Thanks to the leadership of Sen. Barbara Boxer and the support of local leaders like Los Angeles Mayor Antonio Villaraigosa, the United States has a 27-month surface transportation authorization bill. It ensures critical infrastructure projects – like the Interstate 405 Sepulveda Pass Improvements Project – continue for at least another two years by providing stable funding. In addition, through the America Fast Forward lending program, the Los Angeles County Metropolitan Transportation Authority will have the opportunity to build 12 major mass-transit projects in 10 years rather than 30.

Yet a big problem remains unresolved: Where will the money come from in the future? The fact is the well from which the nation – and California – draws transportation funds is running dry.

However, a simple change in how we think of our roads, bridges and tunnels could generate a giant leap forward toward solving this transportation funding crisis.

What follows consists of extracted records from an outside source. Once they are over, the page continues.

beta-Oxidation (module M00087, complete in this genome):
1) Palmitoyl-CoA <=> trans-Hexadec-2-enoyl-CoA. Palmitoyl-CoA + FAD <=> trans-Hexadec-2-enoyl-CoA + FADH2 (R01279, EC 1.3.3.6, 1.3.8.7, 1.3.8.8). Catalysed by acyl-CoA oxidase: MU0053_001791; acyl-CoA dehydrogenase: MU0053_000169, MU0053_000356, MU0053_000832, MU0053_001372, MU0053_001450, MU0053_001453, MU0053_001511, MU0053_001656, MU0053_001669, MU0053_001931, MU0053_002033, MU0053_003425, MU0053_003432, MU0053_004119, MU0053_004293, MU0053_004352, MU0053_004491, MU0053_004556, MU0053_004982; long-chain-acyl-CoA dehydrogenase: MU0053_001711, MU0053_003059.
2) trans-Hexadec-2-enoyl-CoA <=> (S)-3-Hydroxyhexadecanoyl-CoA. (S)-3-Hydroxyhexadecanoyl-CoA <=> trans-Hexadec-2-enoyl-CoA + H2O (R04738, EC 4.2.1.17). Catalysed by enoyl-CoA hydratase: MU0053_000990, MU0053_001576, MU0053_002698, MU0053_003308; 3-hydroxyacyl-CoA dehydrogenase / enoyl-CoA hydratase / 3-hydroxybutyryl-CoA epimerase: MU0053_000691.
3) (S)-3-Hydroxyhexadecanoyl-CoA <=> 3-Oxopalmitoyl-CoA. (S)-3-Hydroxyhexadecanoyl-CoA + NAD+ <=> 3-Oxopalmitoyl-CoA + NADH + H+ (R04737, EC 1.1.1.35). Catalysed by 3-hydroxyacyl-CoA dehydrogenase / enoyl-CoA hydratase / 3-hydroxybutyryl-CoA epimerase: MU0053_000691.
4) 3-Oxopalmitoyl-CoA <=> Tetradecanoyl-CoA + Acetyl-CoA. Tetradecanoyl-CoA + Acetyl-CoA <=> CoA + 3-Oxopalmitoyl-CoA (R03991, EC 2.3.1.16). Catalysed by acetyl-CoA acyltransferase: MU0053_000410, MU0053_000422, MU0053_000981, MU0053_001064, MU0053_001354, MU0053_001452, MU0053_002793, MU0053_002813.
5) Tetradecanoyl-CoA <=> trans-Tetradec-2-enoyl-CoA. Tetradecanoyl-CoA + FAD <=> trans-Tetradec-2-enoyl-CoA + FADH2 (R03990, EC 1.3.3.6, 1.3.8.7, 1.3.8.8). Catalysed by acyl-CoA oxidase: MU0053_001791; acyl-CoA dehydrogenase: MU0053_000169, MU0053_000356, MU0053_000832, MU0053_001372, MU0053_001450, MU0053_001453, MU0053_001511, MU0053_001656, MU0053_001669, MU0053_001931, MU0053_002033, MU0053_003425, MU0053_003432, MU0053_004119, MU0053_004293, MU0053_004352, MU0053_004491, MU0053_004556, MU0053_004982; long-chain-acyl-CoA dehydrogenase: MU0053_001711, MU0053_003059.
6) trans-Tetradec-2-enoyl-CoA <=> (S)-3-Hydroxytetradecanoyl-CoA. (S)-3-Hydroxytetradecanoyl-CoA <=> trans-Tetradec-2-enoyl-CoA + H2O (R04740, EC 4.2.1.17). Catalysed by enoyl-CoA hydratase: MU0053_000990, MU0053_001576, MU0053_002698, MU0053_003308; 3-hydroxyacyl-CoA dehydrogenase / enoyl-CoA hydratase / 3-hydroxybutyryl-CoA epimerase: MU0053_000691.
7) (S)-3-Hydroxytetradecanoyl-CoA <=> 3-Oxotetradecanoyl-CoA. (S)-3-Hydroxytetradecanoyl-CoA + NAD+ <=> 3-Oxotetradecanoyl-CoA + NADH (R04739, EC 1.1.1.35). Catalysed by 3-hydroxyacyl-CoA dehydrogenase / enoyl-CoA hydratase / 3-hydroxybutyryl-CoA epimerase: MU0053_000691.
8) 3-Oxotetradecanoyl-CoA <=> Lauroyl-CoA + Acetyl-CoA. Lauroyl-CoA + Acetyl-CoA <=> CoA + 3-Oxotetradecanoyl-CoA (R03858, EC 2.3.1.16). Catalysed by acetyl-CoA acyltransferase: MU0053_000410, MU0053_000422, MU0053_000981, MU0053_001064, MU0053_001354, MU0053_001452, MU0053_002793, MU0053_002813.
9) Lauroyl-CoA <=> 2-trans-Dodecenoyl-CoA. Lauroyl-CoA + FAD <=> 2-trans-Dodecenoyl-CoA + FADH2 (R03857, EC 1.3.3.6, 1.3.8.7, 1.3.8.8). Catalysed by acyl-CoA oxidase: MU0053_001791; acyl-CoA dehydrogenase: MU0053_000169, MU0053_000356, MU0053_000832, MU0053_001372, MU0053_001450, MU0053_001453, MU0053_001511, MU0053_001656, MU0053_001669, MU0053_001931, MU0053_002033, MU0053_003425, MU0053_003432, MU0053_004119, MU0053_004293, MU0053_004352, MU0053_004491, MU0053_004556, MU0053_004982; long-chain-acyl-CoA dehydrogenase: MU0053_001711, MU0053_003059.
10) 2-trans-Dodecenoyl-CoA <=> (S)-3-Hydroxydodecanoyl-CoA. (S)-3-Hydroxydodecanoyl-CoA <=> 2-trans-Dodecenoyl-CoA + H2O (R04170, EC 4.2.1.17). Catalysed by enoyl-CoA hydratase: MU0053_000990, MU0053_001576, MU0053_002698, MU0053_003308; 3-hydroxyacyl-CoA dehydrogenase / enoyl-CoA hydratase / 3-hydroxybutyryl-CoA epimerase: MU0053_000691.
11) (S)-3-Hydroxydodecanoyl-CoA <=> 3-Oxododecanoyl-CoA. (S)-3-Hydroxydodecanoyl-CoA + NAD+ <=> 3-Oxododecanoyl-CoA + NADH + H+ (R04741, EC 1.1.1.35). Catalysed by 3-hydroxyacyl-CoA dehydrogenase / enoyl-CoA hydratase / 3-hydroxybutyryl-CoA epimerase: MU0053_000691.
12) 3-Oxododecanoyl-CoA <=> Decanoyl-CoA + Acetyl-CoA. Decanoyl-CoA + Acetyl-CoA <=> CoA + 3-Oxododecanoyl-CoA (R04742, EC 2.3.1.16). Catalysed by acetyl-CoA acyltransferase: MU0053_000410, MU0053_000422, MU0053_000981, MU0053_001064, MU0053_001354, MU0053_001452, MU0053_002793, MU0053_002813.
13) Decanoyl-CoA <=> trans-Dec-2-enoyl-CoA. Decanoyl-CoA + FAD <=> trans-Dec-2-enoyl-CoA + FADH2 (R04754, EC 1.3.3.6, 1.3.8.7, 1.3.8.8). Catalysed by acyl-CoA oxidase: MU0053_001791; acyl-CoA dehydrogenase: MU0053_000169, MU0053_000356, MU0053_000832, MU0053_001372, MU0053_001450, MU0053_001453, MU0053_001511, MU0053_001656, MU0053_001669, MU0053_001931, MU0053_002033, MU0053_003425, MU0053_003432, MU0053_004119, MU0053_004293, MU0053_004352, MU0053_004491, MU0053_004556, MU0053_004982; long-chain-acyl-CoA dehydrogenase: MU0053_001711, MU0053_003059.
14) trans-Dec-2-enoyl-CoA <=> (S)-Hydroxydecanoyl-CoA. (S)-Hydroxydecanoyl-CoA <=> trans-Dec-2-enoyl-CoA + H2O (R04744, EC 4.2.1.17). Catalysed by enoyl-CoA hydratase: MU0053_000990, MU0053_001576, MU0053_002698, MU0053_003308; 3-hydroxyacyl-CoA dehydrogenase / enoyl-CoA hydratase / 3-hydroxybutyryl-CoA epimerase: MU0053_000691.
15) (S)-Hydroxydecanoyl-CoA <=> 3-Oxodecanoyl-CoA. Reaction R04743. No gene of this genome is placed on this step.
16) 3-Oxodecanoyl-CoA <=> Octanoyl-CoA + Acetyl-CoA. Octanoyl-CoA + Acetyl-CoA <=> CoA + 3-Oxodecanoyl-CoA (R03778, EC 2.3.1.16). Catalysed by acetyl-CoA acyltransferase: MU0053_000410, MU0053_000422, MU0053_000981, MU0053_001064, MU0053_001354, MU0053_001452, MU0053_002793, MU0053_002813.
17) Octanoyl-CoA <=> trans-Oct-2-enoyl-CoA. Octanoyl-CoA + FAD <=> trans-Oct-2-enoyl-CoA + FADH2 (R03777, EC 1.3.3.6, 1.3.8.7, 1.3.8.8). Catalysed by acyl-CoA oxidase: MU0053_001791; acyl-CoA dehydrogenase: MU0053_000169, MU0053_000356, MU0053_000832, MU0053_001372, MU0053_001450, MU0053_001453, MU0053_001511, MU0053_001656, MU0053_001669, MU0053_001931, MU0053_002033, MU0053_003425, MU0053_003432, MU0053_004119, MU0053_004293, MU0053_004352, MU0053_004491, MU0053_004556, MU0053_004982; long-chain-acyl-CoA dehydrogenase: MU0053_001711, MU0053_003059.
18) trans-Oct-2-enoyl-CoA <=> (S)-3-Hydroxyoctanoyl-CoA. (S)-3-Hydroxyoctanoyl-CoA <=> trans-Oct-2-enoyl-CoA + H2O (R04746, EC 4.2.1.17). Catalysed by enoyl-CoA hydratase: MU0053_000990, MU0053_001576, MU0053_002698, MU0053_003308; 3-hydroxyacyl-CoA dehydrogenase / enoyl-CoA hydratase / 3-hydroxybutyryl-CoA epimerase: MU0053_000691.
19) (S)-3-Hydroxyoctanoyl-CoA <=> 3-Oxooctanoyl-CoA. (S)-3-Hydroxyoctanoyl-CoA + NAD+ <=> 3-Oxooctanoyl-CoA + NADH + H+ (R04745, EC 1.1.1.35). Catalysed by 3-hydroxyacyl-CoA dehydrogenase / enoyl-CoA hydratase / 3-hydroxybutyryl-CoA epimerase: MU0053_000691.
20) 3-Oxooctanoyl-CoA <=> Hexanoyl-CoA + Acetyl-CoA. Hexanoyl-CoA + Acetyl-CoA <=> CoA + 3-Oxooctanoyl-CoA (R04747, EC 2.3.1.16). Catalysed by acetyl-CoA acyltransferase: MU0053_000410, MU0053_000422, MU0053_000981, MU0053_001064, MU0053_001354, MU0053_001452, MU0053_002793, MU0053_002813.
21) Hexanoyl-CoA <=> trans-Hex-2-enoyl-CoA. Hexanoyl-CoA + FAD <=> trans-Hex-2-enoyl-CoA + FADH2 (R04751, EC 1.3.3.6, 1.3.8.7, 1.3.8.8). Catalysed by acyl-CoA oxidase: MU0053_001791; acyl-CoA dehydrogenase: MU0053_000169, MU0053_000356, MU0053_000832, MU0053_001372, MU0053_001450, MU0053_001453, MU0053_001511, MU0053_001656, MU0053_001669, MU0053_001931, MU0053_002033, MU0053_003425, MU0053_003432, MU0053_004119, MU0053_004293, MU0053_004352, MU0053_004491, MU0053_004556, MU0053_004982; long-chain-acyl-CoA dehydrogenase: MU0053_001711, MU0053_003059.
22) trans-Hex-2-enoyl-CoA <=> (S)-Hydroxyhexanoyl-CoA. (S)-Hydroxyhexanoyl-CoA <=> trans-Hex-2-enoyl-CoA + H2O (R04749, EC 4.2.1.17). Catalysed by enoyl-CoA hydratase: MU0053_000990, MU0053_001576, MU0053_002698, MU0053_003308; 3-hydroxyacyl-CoA dehydrogenase / enoyl-CoA hydratase / 3-hydroxybutyryl-CoA epimerase: MU0053_000691.
23) (S)-Hydroxyhexanoyl-CoA <=> 3-Oxohexanoyl-CoA. (S)-Hydroxyhexanoyl-CoA + NAD+ <=> 3-Oxohexanoyl-CoA + NADH + H+ (R04748, EC 1.1.1.35). Catalysed by 3-hydroxyacyl-CoA dehydrogenase / enoyl-CoA hydratase / 3-hydroxybutyryl-CoA epimerase: MU0053_000691.
24) 3-Oxohexanoyl-CoA <=> Butanoyl-CoA + Acetyl-CoA. Acetyl-CoA + Butanoyl-CoA <=> CoA + 3-Oxohexanoyl-CoA (R01177, EC 2.3.1.16, 2.3.1.9). Catalysed by acetyl-CoA C-acetyltransferase: MU0053_000461, MU0053_000523, MU0053_000690, MU0053_000814, MU0053_000993, MU0053_001320, MU0053_001322, MU0053_001384, MU0053_001661, MU0053_002375, MU0053_003528, MU0053_004323, MU0053_004347, MU0053_004988, MU0053_005040; acetyl-CoA acyltransferase: MU0053_000410, MU0053_000422, MU0053_000981, MU0053_001064, MU0053_001354, MU0053_001452, MU0053_002793, MU0053_002813.
25) Butanoyl-CoA <=> Crotonoyl-CoA. Butanoyl-CoA + FAD <=> FADH2 + Crotonoyl-CoA (R01175, EC 1.3.3.6, 1.3.8.7). Catalysed by acyl-CoA oxidase: MU0053_001791; acyl-CoA dehydrogenase: MU0053_000169, MU0053_000356, MU0053_000832, MU0053_001372, MU0053_001450, MU0053_001453, MU0053_001511, MU0053_001656, MU0053_001669, MU0053_001931, MU0053_002033, MU0053_003425, MU0053_003432, MU0053_004119, MU0053_004293, MU0053_004352, MU0053_004491, MU0053_004556, MU0053_004982.
26) Crotonoyl-CoA <=> (S)-3-Hydroxybutanoyl-CoA. (S)-3-Hydroxybutanoyl-CoA <=> Crotonoyl-CoA + H2O (R03026, EC 4.2.1.17). Catalysed by enoyl-CoA hydratase: MU0053_000990, MU0053_001576, MU0053_002698, MU0053_003308; 3-hydroxyacyl-CoA dehydrogenase / enoyl-CoA hydratase / 3-hydroxybutyryl-CoA epimerase: MU0053_000691.
27) (S)-3-Hydroxybutanoyl-CoA <=> Acetoacetyl-CoA. (S)-3-Hydroxybutanoyl-CoA + NAD+ <=> Acetoacetyl-CoA + NADH + H+ (R01975, EC 1.1.1.35). Catalysed by 3-hydroxyacyl-CoA dehydrogenase / enoyl-CoA hydratase / 3-hydroxybutyryl-CoA epimerase: MU0053_000691.
28) Acetoacetyl-CoA <=> Acetyl-CoA. 2 Acetyl-CoA <=> CoA + Acetoacetyl-CoA (R00238, EC 2.3.1.16, 2.3.1.9). Catalysed by acetyl-CoA C-acetyltransferase: MU0053_000461, MU0053_000523, MU0053_000690, MU0053_000814, MU0053_000993, MU0053_001320, MU0053_001322, MU0053_001384, MU0053_001661, MU0053_002375, MU0053_003528, MU0053_004323, MU0053_004347, MU0053_004988, MU0053_005040; acetyl-CoA acyltransferase: MU0053_000410, MU0053_000422, MU0053_000981, MU0053_001064, MU0053_001354, MU0053_001452, MU0053_002793, MU0053_002813.
Galactofuranan biosynthesis, decaprenyl phosphate + UDP-GlcNAc (+ dTDP-Rha/UDP-Galf) => GL-5 (module M00888, complete in this genome)
1. Decaprenol phosphate + UDP-N-acetyl-D-glucosamine <=> GlcNAc-pyrophosphoryldecaprenol. UDP-N-acetyl-D-glucosamine + Decaprenol phosphate <=> UMP + GlcNAc-pyrophosphoryldecaprenol (R12075, EC 2.7.8.35). Catalysed by UDP-GlcNAc:undecaprenyl-phosphate/decaprenyl-phosphate GlcNAc-1-phosphate transferase: wecA (DSM43276_01305).
2. GlcNAc-pyrophosphoryldecaprenol + dTDP-L-rhamnose <=> Rhamnosyl-N-acetyl-glucosaminyl-decaprenyl diphosphate. dTDP-L-rhamnose + GlcNAc-pyrophosphoryldecaprenol <=> dTDP + Rhamnosyl-N-acetyl-glucosaminyl-decaprenyl diphosphate (R12077, EC 2.4.1.289). Catalysed by N-acetylglucosaminyl-diphospho-decaprenol L-rhamnosyltransferase: wbbL_2 (DSM43276_03409).
3. Rhamnosyl-N-acetyl-glucosaminyl-decaprenyl diphosphate + UDP-alpha-D-galactofuranose <=> Glycolipid 3. UDP-alpha-D-galactofuranose + Rhamnosyl-N-acetyl-glucosaminyl-decaprenyl diphosphate <=> UDP + Glycolipid 3 (R12078, EC 2.4.1.287). Catalysed by rhamnopyranosyl-N-acetylglucosaminyl-diphospho-decaprenol beta-1,3/1,4-galactofuranosyltransferase: glfT1 (DSM43276_00180).
4. Glycolipid 3 <=> Glycolipid 4. UDP-alpha-D-galactofuranose + Glycolipid 3 <=> UDP + Glycolipid 4 (R12079, EC 2.4.1.287). Catalysed by rhamnopyranosyl-N-acetylglucosaminyl-diphospho-decaprenol beta-1,3/1,4-galactofuranosyltransferase: glfT1.
5. Glycolipid 4 <=> Glycolipid 5. UDP-alpha-D-galactofuranose + Glycolipid 4 <=> UDP + Glycolipid 5 (R12080, EC 2.4.1.288). Catalysed by galactofuranosylgalactofuranosylrhamnosyl-N-acetylglucosaminyl-diphospho-decaprenol beta-1,5/1,6-galactofuranosyltransferase: glfT2 (DSM43276_00148).

GABA (gamma-Aminobutyrate) shunt (module M00027, complete in this genome)
1. L-Glutamate <=> 4-Aminobutanoate. L-Glutamate <=> 4-Aminobutanoate + CO2 (R00261, EC 4.1.1.15). Catalysed by glutamate decarboxylase: gadB.
2. 4-Aminobutanoate <=> Succinate semialdehyde. 4-Aminobutanoate + 2-Oxoglutarate <=> Succinate semialdehyde + L-Glutamate (R01648, EC 2.6.1.19). Catalysed by 4-aminobutyrate aminotransferase: davT_2 (DSM43276_04272); 4-aminobutyrate aminotransferase / (S)-3-amino-2-methylpropionate transaminase / 5-aminovalerate transaminase: puuE (DSM43276_04088).
3. Succinate semialdehyde <=> Succinate. Succinate semialdehyde + NAD+ + H2O <=> Succinate + NADH + H+ (R00713, EC 1.2.1.16). Catalysed by succinate-semialdehyde dehydrogenase / glutarate-semialdehyde dehydrogenase: gabD1 (DSM43276_03288), davD_1 (DSM43276_04089), davD_2 (DSM43276_04273). Alternatively: Succinate semialdehyde + NADP+ + H2O <=> Succinate + NADPH + H+ (R00714, EC 1.2.1.16, 1.2.1.79). Catalysed by succinate-semialdehyde dehydrogenase / glutarate-semialdehyde dehydrogenase: gabD1, davD_1, davD_2.

Methionine degradation (module M00035, complete in this genome)
1. L-Methionine <=> S-Adenosyl-L-methionine. Orthophosphate + Diphosphate + S-Adenosyl-L-methionine <=> ATP + L-Methionine + H2O (R00177, EC 2.5.1.6). Catalysed by S-adenosylmethionine synthetase: metK (DSM43276_02517).
2. S-Adenosyl-L-methionine <=> S-Adenosyl-L-homocysteine. S-Adenosyl-L-methionine + DNA cytosine <=> S-Adenosyl-L-homocysteine + 5-Methylcytosine in DNA (R04858, EC 2.1.1.37). Catalysed by DNA (cytosine-5)-methyltransferase 1: ydiO (DSM43276_00884).
3. S-Adenosyl-L-homocysteine <=> L-Homocysteine. S-Adenosyl-L-homocysteine + H2O <=> Adenosine + L-Homocysteine (R00192, EC 3.13.2.1). Catalysed by adenosylhomocysteinase: ahcY (DSM43276_03392).
4. L-Serine + L-Homocysteine <=> L-Cystathionine. L-Serine + L-Homocysteine <=> L-Cystathionine + H2O (R01290, EC 4.2.1.22). Catalysed by cystathionine beta-synthase: cbs (DSM43276_01063).

Adenine ribonucleotide biosynthesis, IMP => ADP,ATP (module M00049, complete in this genome)
1. IMP <=> N6-(1,2-Dicarboxyethyl)-AMP. GTP + IMP + L-Aspartate <=> GDP + Orthophosphate + N6-(1,2-Dicarboxyethyl)-AMP (R01135, EC 6.3.4.4). Catalysed by adenylosuccinate synthase: purA (DSM43276_04137).
2. N6-(1,2-Dicarboxyethyl)-AMP <=> AMP. N6-(1,2-Dicarboxyethyl)-AMP <=> Fumarate + AMP (R01083, EC 4.3.2.2). Catalysed by adenylosuccinate lyase: purB.
3. AMP <=> ADP. ATP + AMP <=> 2 ADP (R00127, EC 2.7.4.3). Catalysed by adenylate kinase: adk_2 (DSM43276_03578).
4. ADP <=> ATP. ATP + NDP <=> ADP + Nucleoside triphosphate (R00331, EC 2.7.4.6). Catalysed by nucleoside-diphosphate kinase: ndkA.

Glycine cleavage system (module M00621, complete in this genome)
1. Glycine + Lipoylprotein <=> [Protein]-S8-aminomethyldihydrolipoyllysine + CO2 (R03425, EC 1.4.4.2). Catalysed by glycine cleavage system P protein (glycine dehydrogenase): gcvP (DSM43276_02126).
2. [Protein]-S8-aminomethyldihydrolipoyllysine + Tetrahydrofolate <=> Dihydrolipoylprotein + 5,10-Methylenetetrahydrofolate + Ammonia (R04125, EC 2.1.2.10). Catalysed by glycine cleavage system T protein (aminomethyltransferase): gcvT (DSM43276_01743).
3. Dihydrolipoylprotein <=> Lipoylprotein. Dihydrolipoylprotein + NAD+ <=> Lipoylprotein + NADH + H+ (R03815, EC 1.8.1.4). Catalysed by dihydrolipoyl dehydrogenase: lpdC.
4. From the substrate of step 2: Glycine + Tetrahydrofolate <=> Ammonia + 5,10-Methylenetetrahydrofolate. Glycine + Tetrahydrofolate + NAD+ <=> 5,10-Methylenetetrahydrofolate + Ammonia + CO2 + NADH + H+ (R01221, EC 1.4.1.27). Catalysed by glycine cleavage system P protein (glycine dehydrogenase): gcvP; dihydrolipoyl dehydrogenase: lpdC; glycine cleavage system T protein (aminomethyltransferase): gcvT; glycine cleavage system H protein: gcvH (DSM43276_02121).

Leucine biosynthesis, 2-oxoisovalerate => 2-oxoisocaproate (module M00432, complete in this genome)
1. 3-Methyl-2-oxobutanoic acid + Acetyl-CoA <=> alpha-Isopropylmalate. alpha-Isopropylmalate + CoA <=> Acetyl-CoA + 3-Methyl-2-oxobutanoic acid + H2O (R01213, EC 2.3.3.13). Catalysed by 2-isopropylmalate synthase: leuA (DSM43276_00287).
2. alpha-Isopropylmalate => (2R,3S)-3-Isopropylmalate. alpha-Isopropylmalate <=> 2-Isopropylmaleate + H2O (R03968, EC 4.2.1.33). Catalysed by 3-isopropylmalate/(R)-2-methylmalate dehydratase large subunit: leuC (DSM43276_03089); 3-isopropylmalate/(R)-2-methylmalate dehydratase small subunit: leuD (DSM43276_03088). Then: (2R,3S)-3-Isopropylmalate <=> 2-Isopropylmaleate + H2O (R04001, EC 4.2.1.33). Catalysed by 3-isopropylmalate/(R)-2-methylmalate dehydratase large subunit: leuC; 3-isopropylmalate/(R)-2-methylmalate dehydratase small subunit: leuD.
3. (2R,3S)-3-Isopropylmalate <=> 4-Methyl-2-oxopentanoate. (2R,3S)-3-Isopropylmalate + NAD+ <=> (2S)-2-Isopropyl-3-oxosuccinate + NADH + H+ (R04426, EC 1.1.1.85). Catalysed by 3-isopropylmalate dehydrogenase: leuB (DSM43276_03100). Then: 4-Methyl-2-oxopentanoate + CO2 <=> (2S)-2-Isopropyl-3-oxosuccinate (R01652). Non-enzymatic.

dTDP-L-Rha biosynthesis, Glc-1P => dTDP-L-Rha (module M00793, complete in this genome)
1. D-Glucose 1-phosphate <=> dTDP-glucose. dTTP + D-Glucose 1-phosphate <=> Diphosphate + dTDP-glucose (R02328, EC 2.7.7.24). Catalysed by glucose-1-phosphate thymidylyltransferase: rmlA (DSM43276_03954).
2. dTDP-glucose <=> dTDP-4-oxo-6-deoxy-D-glucose. dTDP-glucose <=> dTDP-4-oxo-6-deoxy-D-glucose + H2O (R06513, EC 4.2.1.46). Catalysed by dTDP-glucose 4,6-dehydratase: rmlB (DSM43276_03574).
3. dTDP-4-oxo-6-deoxy-D-glucose <=> dTDP-4-dehydro-beta-L-rhamnose (R06514, EC 5.1.3.13). Catalysed by dTDP-4-dehydrorhamnose 3,5-epimerase: rfbC (DSM43276_02320), rmlC (DSM43276_03575).
4. dTDP-4-dehydro-beta-L-rhamnose <=> dTDP-L-rhamnose. dTDP-L-rhamnose + NADP+ <=> dTDP-4-dehydro-beta-L-rhamnose + NADPH + H+ (R02777, EC 1.1.1.133). Catalysed by dTDP-4-dehydrorhamnose reductase: rmlD (DSM43276_03410).

Glycogen biosynthesis, glucose-1P => glycogen/starch (module M00854, complete in this genome)
1. D-Glucose 1-phosphate <=> UDP-glucose. UTP + D-Glucose 1-phosphate <=> Diphosphate + UDP-glucose (R00289, EC 2.7.7.9). Catalysed by UTP--glucose-1-phosphate uridylyltransferase: gtaB (DSM43276_00961).
2. UDP-glucose <=> Amylose. UDP-glucose + Amylose <=> UDP + Amylose (R00292, EC 2.4.1.11). Catalysed by glycogen synthase: DSM43276_03157.
3. From the substrate of step 1: D-Glucose 1-phosphate <=> ADP-glucose. ATP + D-Glucose 1-phosphate <=> Diphosphate + ADP-glucose (R00948, EC 2.7.7.27). Catalysed by glucose-1-phosphate adenylyltransferase: glgC (DSM43276_01217).
4. ADP-glucose <=> Amylose. Reaction R02421. No gene of this genome is placed on this step.
5. Amylose <=> Starch (R02110, EC 2.4.1.18). Catalysed by 1,4-alpha-glucan branching enzyme: glgB (DSM43276_01330); 1,4-alpha-glucan branching enzyme: DSM43276_03156.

Instead of seeing surface transportation facilities as a build-it-once-and-forget-it proposition, we should view them for what they really are: public utilities.

While they often are taken for granted, public utilities are essential to our modern way of life. Yet every day we depend on transportation every bit as much as other similarly essential services, including electricity, water, sewers, natural gas and telephones.

Across the country, the mechanism for properly funding these modern necessities is public utility commissions. Independent boards are responsible for ensuring local, regional and state utility companies have enough revenue to meet the public need, but not so much that they generate excessive income.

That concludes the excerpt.